Plug Power looking to build in Vista Tech Industrial Park

— From Plug Power submittal to the town of Bethlehem

Plug Power is seeking to construct a 350,000-square-foot office, manufacturing, and warehousing facility in the Vista Technology Park, which is located mostly in Bethlehem.

ALBANY COUNTY — A manufacturer of alternative-energy products is seeking to construct a production facility that will straddle the New Scotland and Bethlehem town line. 

Plug Power is looking to build a 350,000-square-foot office, manufacturing, and warehousing facility in the Vista Technology Park, which is located mostly in Bethlehem. 

The project will require subdivision, site plan, and variance approvals from both the towns.

The company “provides alternative energy technology, which focuses on the design, development, commercialization, and manufacture of hydrogen and fuel cell systems used primarily for the material handling and stationary power markets. Its fuel cell system solution is designed to replace lead-acid batteries in electric material handling vehicles and industrial trucks for some distribution and manufacturing businesses,” according to The Wall Street Journal

Plug Power was founded in 1997 and is headquartered in Latham.

Columbia Development, the owner of Vista Technology Park, is also looking to subdivide 129 acres it owns that is located entirely within the town of New Scotland and is adjacent to the Plug Power project site in Bethlehem.

The 129-acre plot of land would be subdivided into 31-acre and 74-acre parcels; the 31-acre property would then become part of the new facility. Then 26 acres would be carved out of the approximately 97 acres of 125 Vista Boulevard, and the new Plug Power facility would sit on the combined 57-acre parcel, engineer Daniel Hershberg told the New Scotland Planning Board on Thursday. 

The facility would include a 200,000-square-foot manufacturing building that would house Plug Power’s GenDrive fuel cells, the battery that goes in pallet jacks and fork trucks that are used by the company’s major clients around the country and world, the Bethlehem Planning Board was told earlier this week. 

Hershberg said the GenDrive fuel cells are currently “used in warehouses all over the country, Walmart, Home Depot,”and have replaced “gas-powered engines inside the building, for forklifts and to put things on racks and to move stuff around.”

The units are currently being manufactured at Plug Power’s headquarters in Latham. Approximately 360 current employees would move to the Bethlehem facility. About 670 employees would be working in two shifts, Hershberg told the New Scotland Planning Board.  

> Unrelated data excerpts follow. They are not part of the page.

Aco022451, Aco017733, Aco001638, Aco014615, Aco010136, Aco006911, Aco004970, Aco014720, Aco014449, Aco011098, Aco024268, Aco000925, Aco005989, Aco000910, Aco009287, Aco000032, Aco000733, Aco004924, Aco020575, Aco023097, Aco019068, Aco025423, Aco020922, Aco008282, Aco025915,
Aco015080, Aco001563, Aco009496, Aco008193, Aco006642, Aco018785, Aco002870, Aco024330, Aco004087, Aco017502, Aco021007, Aco013020, Aco012838, Aco017793, Aco012210, Aco002133, Aco005237, Aco003046, Aco017178, Aco004904, Aco031837, Aco006905, Aco016616, Aco004573, Aco009967,
Aco023641, Aco024458, Aco016749, Aco007784, Aco001886, Aco014669, Aco005386, Aco030060, Aco018897, Aco010150, Aco004593, Aco010330, Aco004047, Aco005217, Aco008007, Aco013942, Aco010997, Aco008313, Aco006205, Aco021677, Aco005173, Aco014425, Aco016766, Aco005244, Aco030080,
Aco023898, Aco019537, Aco002500, Aco008885, Aco009380, Aco022098, Aco013282, Aco007250, Aco010282, Aco008296, Aco001752, Aco010590, Aco013811, Aco008653, Aco002537, Aco014859, Aco003619, Aco002738, Aco012574, Aco019561, Aco011030, Aco006056, Aco006758, Aco008453, Aco014825,
Aco007291, Aco008753, Aco008463, Aco012004, Aco000202, Aco003615, Aco014563, Aco006801, Aco015315, Aco011040, Aco002605, Aco019435, Aco007028, Aco006527, Aco018693, Aco012948, Aco016042, Aco002764, Aco001631, Aco004908, Aco011968, Aco029922, Aco010370, Aco005639, Aco005000,
Aco000215, Aco014725, Aco017433, Aco018378, Aco017369, Aco008008, Aco014713, Aco007653, Aco023558, Aco005836, Aco024127, Aco020979, Aco015681, Aco006752, Aco024022, Aco001328, Aco005168, Aco006719, Aco011949, Aco004901, Aco022950, Aco022038, Aco025941, Aco010499, Aco014210,
Aco027704, Aco015271, Aco015226, Aco003316, Aco016848, Aco016545, Aco015227, Aco006678, Aco024063, Aco008077, Aco016420, Aco016396, Aco013492, Aco030364, Aco001701, Aco001468, Aco030797, Aco003304, Aco001051, Aco018076, Aco015141, Aco002230, Aco012845, Aco026383, Aco021474,
Aco009192, Aco006075, Aco003300, Aco000612, Aco013734, Aco024264, Aco004338, Aco001840, Aco016756, Aco002687, Aco010348, Aco005329, Aco016647, Aco009936, Aco018479, Aco004941, Aco005424, Aco011424, Aco005649, Aco002192, Aco006051, Aco017247, Aco005713, Aco008995, Aco029467,
Aco004123, Aco008908, Aco020542, Aco016213, Aco019379, Aco001640, Aco007648, Aco025799, Aco011322, Aco018032, Aco007720, Aco012597, Aco010977, Aco008190, Aco010963, Aco023997, Aco010648, Aco014798, Aco002616, Aco009668, Aco021158, Aco019785, Aco022992, Aco000166, Aco008780,
Aco021484, Aco003032, Aco012562, Aco000342, Aco030802, Aco002570, Aco004255, Aco014353, Aco016050, Aco002615, Aco013429, Aco003223, Aco016200, Aco023434, Aco009804, Aco018521, Aco003073, Aco019459, Aco004977, Aco012926, Aco002689, Aco010854, Aco001645, Aco008598, Aco022146,
Aco009274, Aco007438, Aco011579, Aco010827, Aco013294, Aco012305, Aco017787, Aco020324, Aco006086, Aco016838, Aco015070, Aco011426, Aco013434, Aco017340, Aco004019, Aco002810, Aco002609, Aco027558, Aco023278, Aco016889, Aco027014, Aco002825, Aco031360, Aco025123, Aco020476,
Aco026066, Aco006035, Aco003504, Aco024796, Aco003008, Aco005837, Aco016740, Aco009768, Aco012849, Aco030319, Aco013232, Aco020952, Aco000868, Aco014559, Aco003337, Aco027622, Aco006481, Aco004352, Aco031030, Aco019049, Aco010160, Aco023404, Aco029290, Aco005190, Aco013101,
Aco021572, Aco023325, Aco029265, Aco000221, Aco011578, Aco000903, Aco028343, Aco000509, Aco020258, Aco017520, Aco010224, Aco002305, Aco014356, Aco026699, Aco021175, Aco006400, Aco004577, Aco026790, Aco021663, Aco003877, Aco012840, Aco024058, Aco014817, Aco002171, Aco001264,
Aco000595, Aco005255, Aco022961, Aco020735, Aco013595, Aco008452, Aco006114, Aco005428, Aco026831, Aco029532, Aco023598, Aco013121, Aco001938, Aco024256, Aco011862, Aco003486, Aco003986, Aco012414, Aco002301, Aco011899, Aco013545, Aco006741, Aco008686, Aco002331, Aco016725,
Aco016098, Aco018049, Aco001282, Aco010838, Aco019116, Aco017082, Aco017575, Aco021436, Aco016928, Aco005999, Aco021163, Aco009132, Aco005795, Aco005433, Aco024645, Aco009594, Aco005290, Aco027602, Aco023890, Aco017867, Aco005498, Aco023983, Aco009923, Aco027487, Aco018845,
Aco008009, Aco010173, Aco009164, Aco003856, Aco001057, Aco004285, Aco020101, Aco004125, Aco007744, Aco009918, Aco001794, Aco012870, Aco026243, Aco013544, Aco007737, Aco014575, Aco014282, Aco009957, Aco001808, Aco007235, Aco026404, Aco013943, Aco000772, Aco012991, Aco013743,
Aco018241, Aco014624, Aco009816, Aco015168, Aco017794, Aco005130, Aco023264, Aco008817, Aco024530, Aco006477, Aco003515, Aco009193, Aco013447, Aco027208, Aco012374, Aco000248, Aco021908, Aco008351, Aco015238, Aco014785, Aco001814, Aco002548, Aco013180, Aco000468, Aco009545,
Aco015835, Aco009131, Aco024054, Aco008068, Aco006657, Aco005016, Aco015087, Aco012858, Aco005454, Aco001871, Aco018660, Aco012722, Aco009370, Aco012564, Aco022930, Aco006746, Aco006473, Aco010211, Aco023012, Aco008421, Aco005003, Aco024177, Aco008589, Aco000214, Aco027363,
Aco015939, Aco006815, Aco006809, Aco004418, Aco008755, Aco014208, Aco014727, Aco009471, Aco007912, Aco005008, Aco009371, Aco007317, Aco010317, Aco030647, Aco000203, Aco024129, Aco010311, Aco012512, Aco007020, Aco014836, Aco010917, Aco016640, Aco011334, Aco000833, Aco018757,
Aco016559, Aco001093, Aco001269, Aco002816, Aco004576, Aco011193, Aco027702, Aco021050, Aco010249, Aco013275, Aco001556, Aco006134, Aco000602, Aco001960, Aco017544, Aco024494, Aco011237, Aco015484, Aco008997, Aco019288, Aco006079, Aco007690, Aco005580, Aco012244, Aco000525,
Aco009944, Aco015011, Aco008454, Aco009024, Aco023413, Aco031862, Aco008172, Aco001233, Aco030962, Aco016661, Aco003701, Aco024434, Aco026062, Aco011449, Aco015367, Aco003921, Aco024675, Aco010616, Aco000531, Aco028853, Aco009137, Aco001692, Aco014119, Aco004322, Aco017092,
Aco000337, Aco000854, Aco011997, Aco002732, Aco008757, Aco006954, Aco022390, Aco017951, Aco003821, Aco017783, Aco005289, Aco011077, Aco021485, Aco000940, Aco004232, Aco010134, Aco009669, Aco022643, Aco023939, Aco025478, Aco010379, Aco002618, Aco016649, Aco007054, Aco001973,
Aco017105, Aco031284, Aco007832, Aco016588, Aco006332, Aco004492, Aco022754, Aco031338, Aco008643, Aco001937, Aco011777, Aco009218, Aco004976, Aco011668, Aco008576, Aco003117, Aco001511, Aco026339, Aco017388, Aco006883, Aco022565, Aco001647, Aco026138, Aco015076, Aco001279,
Aco008704, Aco002493, Aco011580, Aco002674, Aco009922, Aco005379, Aco003790, Aco005792, Aco005223, Aco000432, Aco019812, Aco029586, Aco020179, Aco008114, Aco013361, Aco011583, Aco009797, Aco006398, Aco021994, Aco009382, Aco008204, Aco005705, Aco017364, Aco020596, Aco004640,
Aco010608, Aco008301, Aco009767, Aco010384, Aco016773, Aco023594, Aco012656, Aco008411, Aco006955, Aco006464, Aco021835, Aco012960, Aco002478, Aco004837, Aco014347, Aco012313, Aco023424, Aco000475, Aco013509, Aco011727, Aco001071, Aco003964, Aco020178, Aco019209, Aco004298,
Aco017098, Aco006718, Aco028436, Aco000138, Aco009829, Aco001949, Aco014355, Aco015099, Aco018193, Aco000962, Aco007377, Aco021615, Aco011960, Aco009359, Aco011463, Aco019608, Aco014880, Aco004003, Aco010144, Aco002427, Aco023288, Aco002475, Aco005233, Aco004783, Aco016489,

The Bethlehem Planning Board is the lead agency for the project and New Scotland’s planning board will participate as an interested agency in the coordinated review process. 

Approximately 17,000 square feet of the manufacturing facility would be located in New Scotland. The facility would be in both towns due to setbacks “off of the public road in Vista Boulevard,” Terresa Bakner, a lawyer speaking on behalf of Columbia Development, told the New Scotland Planning Board. 

A 100,000-square-foot building would be used primarily for servicing the units for Plug Power’s customers, the Bethlehem Planning Board was told on Tuesday. And there would be office space that would take up 50,000 square feet in the form of a two-story building with two 25,000-square-foot floors. 

The hope is to break ground by the middle of February 2022 and to have the 200,000-square-foot manufacturing facility up and running by July 31, 2022, the Bethlehem Planning Board was told on Tuesday, with the remaining 150,000 square feet being turned over to Plug Power by Dec. 31, 2022.